Tags
Compelling reason, Decision making, Making Decisions, Reciprocity, Remove ambiguity, Self-help techniques, Spider Diagrams, Stephen Covey, Symptom and Cause, The 6 Why Technique, The 7 Habits of Highly Effective People, The bounty of saying sorry, Use nouns not pronouns, Want versus need, What problem are you solving?, Will I ever regret...?
Many years ago, while travelling in a car through the streets of an Asian city, I passed a crowd outside the entrance of an upmarket hotel and with a limousine disgorging a tall, well-dressed, bald gentleman about to walk into the hotel on what appeared to be a red carpet. ‘Who’s that?’ I enquired of my host driving the car. ‘That’s Stephen Covey,’ came the reply. ‘He making a presentation in that hotel tonight.’ ‘Who’s Stephen Covey?’ I asked. ‘Probably the biggest name among current self-help gurus,’ my companion said in a tone that expressed incredulity that I didn’t know who Stephen Covey was. ‘He’s written a famous book called The 7 Habits of Highly Effective People. He’s on a tour around the major Asian-Pacific cities.’ ‘Oh,’ I said, thinking I ought to check him out.
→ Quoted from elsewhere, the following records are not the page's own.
aldehyde dehydrogenase [NAD(P)+] (rxn36475): H2O + NAD + 9-octadecenal => NADH + ocdca. EC 1.2.1.5; dG'0 -10.6 +/- 0.5 kcal/mol (eQuilibrator); MetaCyc ALDEHYDE-DEHYDROGENASE-NADORNOP+-RXN; also called ALDH; aldehyde:NAD(P)+ oxidoreductase; not balanced as written (CI:-2)
aldehyde dehydrogenase [NAD(P)+] (rxn36476): H2O + NADP + Fluoroacetaldehyde => NADPH + 2 H+ + HFA. EC 1.2.1.5; dG'0 -8.6 +/- 0.4 kcal/mol (eQuilibrator); MetaCyc ALDEHYDE-DEHYDROGENASE-NADORNOP+-RXN; also called ALDH; aldehyde:NAD(P)+ oxidoreductase
aldehyde dehydrogenase [NAD(P)+] (rxn36477): NADPH + 3-hydroxy myristic acid => H2O + NADP + 10 H+ + 4,9-dimethyldodeca-2,4,6,8,10-pentaene-1,12-dial. EC 1.2.1.5; MetaCyc ALDEHYDE-DEHYDROGENASE-NADORNOP+-RXN; also called ALDH; aldehyde:NAD(P)+ oxidoreductase; not balanced as written (CI:-12)
aldehyde dehydrogenase [NAD(P)+] (rxn36478): NADH + 3-hydroxy myristic acid => H2O + NAD + 10 H+ + 4,9-dimethyldodeca-2,4,6,8,10-pentaene-1,12-dial. EC 1.2.1.5; MetaCyc ALDEHYDE-DEHYDROGENASE-NADORNOP+-RXN; also called ALDH; aldehyde:NAD(P)+ oxidoreductase; not balanced as written (CI:-12)
aldehyde dehydrogenase [NAD(P)+] (rxn36479): H2O + NADP + (R)-(+)-Citronellal => NADPH + Decanoate. EC 1.2.1.5; MetaCyc ALDEHYDE-DEHYDROGENASE-NADORNOP+-RXN; also called ALDH; aldehyde:NAD(P)+ oxidoreductase; not balanced as written (CI:-2)
aldehyde dehydrogenase [NAD(P)+] (rxn36480): H2O + NAD + (R)-(+)-Citronellal => NADH + Decanoate. EC 1.2.1.5; MetaCyc ALDEHYDE-DEHYDROGENASE-NADORNOP+-RXN; also called ALDH; aldehyde:NAD(P)+ oxidoreductase; not balanced as written (CI:-2)
aldehyde dehydrogenase [NAD(P)+] (rxn36481): H2O + NADP + (E)-2-penten-1-al => NADPH + Valerate. EC 1.2.1.5; dG'0 -10.6 +/- 0.5 kcal/mol (eQuilibrator); MetaCyc ALDEHYDE-DEHYDROGENASE-NADORNOP+-RXN; also called ALDH; aldehyde:NAD(P)+ oxidoreductase; not balanced as written (CI:-2)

The 7 Habits of Highly Effective People, Stephen Covey
Free Press, 1989/Simon & Schuster, 2020.
On my return from the Asian trip I bought a copy of his book, a weighty tome considerably thicker than most of the technical books on my bookshelf, and settled down to read the great man’s words of wisdom and see if they would make a better man of me. They didn’t. I got as far as halfway through Part 2 and gave up. Part 1, Paradigms and Principles, said it all. From then on, he seemed to be repeatedly telling me the same thing, using different words. I became bored and settled back into working out my own ‘rules’ on how to develop habits that made me effective, but for those of you who are interested, here’s a summary of Covey’s 7 Habits:
Be Proactive
Take responsibility for your life and actions, and focus on what you can control rather than what you can’t.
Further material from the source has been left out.